What if you need to stop paying for a phone bill entirely though? Maybe you're living paycheck to paycheck and money is just too tight this month. That's what I think GP was talking about.
Is it possible to "park" your phone number until you can start a new plan?
It's now possible. I work for a mvno that was recently acquired. We have a $5 pause plan. It has no data, voice or text, it just keeps your line active.
Germany is not exactly known for cheap plans, but apparently it’s worse in the US and you can only get comparable plans if you pay yearly, which I guess might just barely make a $5 parking contract worth it.
This wouldn't be surprising. It's sad they've let it atrophy the way that they have. My understanding is that they purchased it to train their digital assistant on the voicemails (where we would correct the transcripts for free)
Though AFAIK there's no law or contract term preventing Google from starting to charge a monthly fee in the future.
And after some time — for me it was 5+ years, porting from a baby Bell land line to a postpaid T-Mobile family plan for a couple years and then to Google Voice — your number will be tarred and feathered as a "VoIP" number and rejected for identity verification by some parties until it's ported back to a paid service (again, after some time).
Even so, it's nice that Google lets me keep the number I was born with for $0/month for as long as it lasts.
Google has already killed my sister's business's Enterprise Workspace plan, because they decided to change their mind, and make "unlimited storage" not a thing. She was paying $200/month and they now wanted $1,600/month. I decided to build a NAS for her instead.
This is despite written emails from their support confirming the use case (videography) and storage needs were suitable, and a written statement that she is "permanently grandfathered" once Google stopped offering the plan to new customers.
To make matters worse, they gave her 30 days to download all data before everything would be deleted permanently.
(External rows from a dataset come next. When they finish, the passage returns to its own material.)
One subsystem of Mada106 (Talon-Jost/SynCom), a genome-scale metabolic model of an organism or community that the file does not name: 44 reactions and 6 genes.

1. Succinate:CoA ligase (ADP-forming), EC 6.2.1.5
   ATP + CoA + Succinate ⇌ Phosphate + ADP + Succinyl-CoA  (cytosol)
   Genes: gnl_DSMZ_unitig_0_quiver_consensus_2429288_2428407 and gnl_DSMZ_unitig_0_quiver_consensus_2430488_2429346

2. Succinyl-CoA:acetyl-CoA C-acyltransferase, EC 2.3.1.9, 2.3.1.16
   CoA + 3-Oxoadipyl-CoA → Acetyl-CoA + Succinyl-CoA  (cytosol)
   Genes: gnl_DSMZ_unitig_0_quiver_consensus_1456255_1457514 or gnl_DSMZ_unitig_0_quiver_consensus_2229361_2230407

3. (S)-3-Hydroxybutanoyl-CoA:NAD+ oxidoreductase, EC 1.1.1.35
   NAD + (S)-3-Hydroxybutyryl-CoA ⇌ H+ + NADH + Acetoacetyl-CoA  (cytosol)
   Genes: gnl_DSMZ_unitig_0_quiver_consensus_41105_43258

4. Itaconate:CoA ligase (ADP-forming), EC 6.2.1.5
   H+ + ATP + CoA + Itaconate ⇌ Phosphate + ADP + Itaconyl-CoA  (cytosol)
   Genes: gnl_DSMZ_unitig_0_quiver_consensus_2429288_2428407 and gnl_DSMZ_unitig_0_quiver_consensus_2430488_2429346

5. 3-Hydroxypropionyl-CoA hydro-lyase, EC 4.2.1.17
   3-Hydroxypropanoyl-CoA ⇌ H2O + Acrylyl-CoA  (cytosol)
   Genes: gnl_DSMZ_unitig_0_quiver_consensus_41105_43258 or gnl_DSMZ_unitig_0_quiver_consensus_695741_694884

6. 3-Hydroxyisopentyl-CoA hydro-lyase, EC 4.2.1.17
   3-Hydroxyisovaleryl-CoA ⇌ H2O + H+ + Dimethylacryloyl-CoA  (cytosol)
   Genes: gnl_DSMZ_unitig_0_quiver_consensus_41105_43258

7. (S)-3-Hydroxydodecanoyl-CoA hydro-lyase, EC 4.2.1.17
   (S)-3-Hydroxydodecanoyl-CoA ⇌ H2O + (2E)-Dodecenoyl-CoA  (cytosol)
   Genes: gnl_DSMZ_unitig_0_quiver_consensus_41105_43258

8. (2S,3S)-3-Hydroxy-2-methylbutanoyl-CoA hydro-liase, EC 4.2.1.17
   2-methyl-3-hydroxy-butyryl-CoA ⇌ H2O + Tiglyl-CoA  (cytosol)
   Genes: gnl_DSMZ_unitig_0_quiver_consensus_41105_43258

9. Enoyl-CoA-hydratase-1, EC 4.2.1.17
   H2O + H+ + Tiglyl-CoA ⇌ 3-Hydroxy-2-methyl-butyryl-CoA  (cytosol)
   Genes: gnl_DSMZ_unitig_0_quiver_consensus_41105_43258

10. (S)-3-Hydroxyisobutyryl-CoA hydro-lyase, EC 4.2.1.17
   H2O + Methacrylyl-CoA ⇌ (S)-3-Hydroxyisobutyryl-CoA  (cytosol)
   Genes: gnl_DSMZ_unitig_0_quiver_consensus_41105_43258

11. (S)-3-Hydroxyhexadecanoyl-CoA:NAD+ oxidoreductase, EC 1.1.1.35
   NAD + (S)-3-Hydroxyhexadecanoyl-CoA ⇌ H+ + NADH + 3-Oxopalmitoyl-CoA  (cytosol)
   Genes: gnl_DSMZ_unitig_0_quiver_consensus_41105_43258

12. (S)-3-Hydroxyhexadecanoyl-CoA hydro-lyase, EC 4.2.1.17
   (S)-3-Hydroxyhexadecanoyl-CoA ⇌ H2O + (2E)-Hexadecenoyl-CoA  (cytosol)
   Genes: gnl_DSMZ_unitig_0_quiver_consensus_41105_43258

13. (S)-3-Hydroxydodecanoyl-CoA:NAD+ oxidoreductase, EC 1.1.1.35
   NAD + (S)-3-Hydroxydodecanoyl-CoA ⇌ H+ + NADH + 3-Oxododecanoyl-CoA  (cytosol)
   Genes: gnl_DSMZ_unitig_0_quiver_consensus_41105_43258

14. (S)-Hydroxydecanoyl-CoA:NAD+ oxidoreductase, EC 1.1.1.35
   NAD + (S)-Hydroxydecanoyl-CoA ⇌ H+ + NADH + 3-Oxodecanoyl-CoA  (cytosol)
   Genes: gnl_DSMZ_unitig_0_quiver_consensus_41105_43258

15. (S)-Hydroxydecanoyl-CoA hydro-lyase, EC 4.2.1.17
   (S)-Hydroxydecanoyl-CoA ⇌ H2O + (2E)-Decenoyl-CoA  (cytosol)
   Genes: gnl_DSMZ_unitig_0_quiver_consensus_41105_43258

16. (S)-Hydroxyoctanoyl-CoA:NAD+ oxidoreductase, EC 1.1.1.35
   NAD + (S)-Hydroxyoctanoyl-CoA ⇌ H+ + NADH + 3-Oxooctanoyl-CoA  (cytosol)
   Genes: gnl_DSMZ_unitig_0_quiver_consensus_41105_43258

17. (S)-Hydroxyoctanoyl-CoA hydro-lyase, EC 4.2.1.17
   (S)-Hydroxyoctanoyl-CoA ⇌ H2O + (2E)-Octenoyl-CoA  (cytosol)
   Genes: gnl_DSMZ_unitig_0_quiver_consensus_41105_43258

18. (S)-Hydroxyhexanoyl-CoA:NAD+ oxidoreductase, EC 1.1.1.35
   NAD + (S)-Hydroxyhexanoyl-CoA ⇌ H+ + NADH + 3-Oxohexanoyl-CoA  (cytosol)
   Genes: gnl_DSMZ_unitig_0_quiver_consensus_41105_43258

19. (S)-Hydroxyhexanoyl-CoA hydro-lyase, EC 4.2.1.17
   (S)-Hydroxyhexanoyl-CoA ⇌ H2O + (2E)-Hexenoyl-CoA  (cytosol)
   Genes: gnl_DSMZ_unitig_0_quiver_consensus_41105_43258

20. 3alpha,7alpha,24-trihydroxy-5beta-cholestanoyl-CoA:NAD+ oxidoreductase, EC 1.1.1.35
   NAD + 3alpha,7alpha,24-Trihydroxy-5beta-cholestanoyl-CoA ⇌ H+ + NADH + 3alpha,7alpha-Dihydroxy-5beta-24-oxocholestanoyl-CoA  (cytosol)
   Genes: gnl_DSMZ_unitig_0_quiver_consensus_41105_43258

21. 3alpha,7alpha,12alpha,24-tetrahydroxy-5beta-cholestanoyl-CoA:NAD+ oxidoreductase, EC 1.1.1.35
   NAD + 3alpha,7alpha,12alpha,24-Tetrahydroxy-5beta-cholestanoyl-CoA ⇌ H+ + NADH + 3alpha,7alpha,12alpha-Trihydroxy-5beta-24-oxocholestanoyl-CoA  (cytosol)
   Genes: gnl_DSMZ_unitig_0_quiver_consensus_41105_43258

22. 3alpha,7alpha,12alpha,24-tetrahydroxy-5beta-cholestanoyl-CoA:NAD+ oxidoreductase, EC 1.1.1.35
   NAD + (24R,25R)-3alpha,7alpha,12alpha,24-Tetrahydroxy-5beta-cholestan-26- oyl-CoA ⇌ H+ + NADH + 3alpha,7alpha,12alpha-Trihydroxy-5beta-24-oxocholestanoyl-CoA  (cytosol)
   Genes: gnl_DSMZ_unitig_0_quiver_consensus_41105_43258

23. (3S)-3-Hydroxyacyl-CoA:NAD+ oxidoreductase, EC 1.1.1.35
   NAD + (Hydroxymethylphenyl)succinyl-CoA ⇌ H+ + NADH + Benzoylsuccinyl-CoA  (cytosol)
   Genes: gnl_DSMZ_unitig_0_quiver_consensus_41105_43258

24. cis-2-Methyl-5-isopropylhexa-2,5-dienoyl-CoA hydro-lyase, EC 4.2.1.17
   H2O + cis-2-Methyl-5-isopropylhexa-2,5-dienoyl-CoA ⇌ 3-Hydroxy-2,6-dimethyl-5-methylene-heptanoyl-CoA  (cytosol)
   Genes: gnl_DSMZ_unitig_0_quiver_consensus_41105_43258

25. trans-2-Methyl-5-isopropylhexa-2,5-dienoyl-CoA hydro-lyase, EC 4.2.1.17
   H2O + trans-2-Methyl-5-isopropylhexa-2,5-dienoyl-CoA ⇌ 3-Hydroxy-2,6-dimethyl-5-methylene-heptanoyl-CoA  (cytosol)
   Genes: gnl_DSMZ_unitig_0_quiver_consensus_41105_43258

26. (S)-3-hydroxyacyl-CoA:NAD+ oxidoreductase, EC 1.1.1.35
   H+ + NADH + 3-Oxoadipyl-CoA → NAD + (3S)-3-Hydroxyadipyl-CoA  (cytosol)
   Genes: gnl_DSMZ_unitig_0_quiver_consensus_41105_43258

27. (3S)-3-hydroxyacyl-CoA hydro-lyase, EC 4.2.1.17
   H2O + 5-Carboxy-2-pentenoyl-CoA ⇌ H+ + (3S)-3-Hydroxyadipyl-CoA  (cytosol)
   Genes: gnl_DSMZ_unitig_0_quiver_consensus_41105_43258

28. (3S)-3-Hydroxyacyl-CoA:NAD+ oxidoreductase, EC 1.1.1.35
   NAD + (S)-3-Hydroxyacyl-CoA ⇌ H+ + NADH + 3-Oxoacyl-CoA  (cytosol)
   Genes: gnl_DSMZ_unitig_0_quiver_consensus_41105_43258

29. (3S)-3-Hydroxyacyl-CoA hydro-lyase, EC 4.2.1.17
   (S)-3-Hydroxyacyl-CoA ⇌ H2O + trans-2-Enoyl-CoA  (cytosol)
   Genes: gnl_DSMZ_unitig_0_quiver_consensus_41105_43258

30. (3R)-3-Hydroxyacyl-CoA hydro-lyase, EC 4.2.1.17
   (R)-3-Hydroxyacyl-CoA ⇌ H2O + cis-2,3-Dehydroacyl-CoA  (cytosol)
   Genes: gnl_DSMZ_unitig_0_quiver_consensus_41105_43258

31. (S)-3-Hydroxytetradecanoyl-CoA:NAD+ oxidoreductase, EC 1.1.1.35
   H+ + NADH + 3-Oxotetradecanoyl-CoA → NAD + (S)-3-Hydroxytetradecanoyl-CoA  (cytosol)
   Genes: gnl_DSMZ_unitig_0_quiver_consensus_41105_43258

32. (S)-3-Hydroxytetradecanoyl-CoA hydro-lyase, EC 4.2.1.17
   (S)-3-Hydroxytetradecanoyl-CoA ⇌ H2O + (2E)-Tetradecenoyl-CoA  (cytosol)
   Genes: gnl_DSMZ_unitig_0_quiver_consensus_41105_43258

33. rxn07679, EC 4.2.1.17
   3-Hydroxy-OPC8-CoA ⇌ H2O + trans-2-Enoyl-OPC8-CoA  (cytosol)
   Genes: gnl_DSMZ_unitig_0_quiver_consensus_41105_43258

34. rxn07680, EC 1.1.1.35
   NAD + 3-Hydroxy-OPC8-CoA ⇌ H+ + NADH + 3-Oxo-OPC8-CoA  (cytosol)
   Genes: gnl_DSMZ_unitig_0_quiver_consensus_41105_43258

35. rxn07683, EC 4.2.1.17
   3-Hydroxy-OPC6-CoA ⇌ H2O + trans-2-Enoyl-OPC6-CoA  (cytosol)
   Genes: gnl_DSMZ_unitig_0_quiver_consensus_41105_43258

36. rxn07684, EC 1.1.1.35
   NAD + 3-Hydroxy-OPC6-CoA ⇌ H+ + NADH + 3-Oxo-OPC6-CoA  (cytosol)
   Genes: gnl_DSMZ_unitig_0_quiver_consensus_41105_43258

37. rxn07687, EC 4.2.1.17
   3-Hydroxy-OPC4-CoA ⇌ H2O + trans-2-Enoyl-OPC4-CoA  (cytosol)
   Genes: gnl_DSMZ_unitig_0_quiver_consensus_41105_43258

38. rxn07688, EC 1.1.1.35
   NAD + 3-Hydroxy-OPC4-CoA ⇌ H+ + NADH + 3-Oxo-OPC4-CoA  (cytosol)
   Genes: gnl_DSMZ_unitig_0_quiver_consensus_41105_43258

39. 3-hydroxy-5-methylhex-4-enoyl-CoA hydro-lyase, EC 4.2.1.17
   H2O + (2E)-5-Methylhexa-2,4-dienoyl-CoA ⇌ 3-Hydroxy-5-methylhex-4-enoyl-CoA  (cytosol)
   Genes: gnl_DSMZ_unitig_0_quiver_consensus_41105_43258

40. 3-hydroxy-5-methylhex-4-enoyl-CoA:NAD+ oxidoreductase, EC 1.1.1.35
   NAD + 3-Hydroxy-5-methylhex-4-enoyl-CoA ⇌ H+ + NADH + 5-Methyl-3-oxo-4-hexenoyl-CoA  (cytosol)
   Genes: gnl_DSMZ_unitig_0_quiver_consensus_41105_43258

41. 3-hydroxyacyl-CoA dehydratase (3-hydroxyoctadecanoyl-CoA), EC 4.2.1.17
   (S)-3-Hydroxyoctadecanoyl-CoA ⇌ H2O + (2E)-Octadecenoyl-CoA  (cytosol)
   Genes: gnl_DSMZ_unitig_0_quiver_consensus_41105_43258

42. 3-hydroxyacyl-CoA dehydrogenase (3-oxooctadecanoyl-CoA), EC 1.1.1.35
   NAD + (S)-3-Hydroxyoctadecanoyl-CoA → H+ + NADH + 3-Oxostearoyl-CoA  (cytosol)
   Genes: gnl_DSMZ_unitig_0_quiver_consensus_41105_43258

43. Enoyl-CoA hydratase, EC 4.2.1.17
   H2O + H+ + Methacrylyl-CoA ⇌ 3-Hydroxyisobutyryl-CoA  (cytosol)
   Genes: gnl_DSMZ_unitig_0_quiver_consensus_41105_43258

44. 3-Hydroxy-2-methylpropanoate:NAD+ oxidoreductase, EC 1.1.1.35
   NAD + (2R)-3-hydroxy-2-methylpropanoate ⇌ H+ + NADH + (2S)-2-methyl-3-oxopropanoate  (cytosol)
   Genes: gnl_DSMZ_unitig_0_quiver_consensus_41105_43258

Subsystem: adipate biosynthesis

This is how Google treats "enterprise" customers.
> your number will be tarred and feathered as a "VoIP" number and rejected for identity verification by some parties until it's ported back to a paid service (again, after some time).
Where things get fun is when Google Voice IS your paid service (e.g. google fiber's phone service, popular with a certain demographic that used POTS for most their life and want to continue having a similarly behaving service).
You can port your number to NumberBarn and park it for $2/month. Other services probably exist, but I signed up to NumberBarn ages ago and haven't had any issues the handful of times I've used them.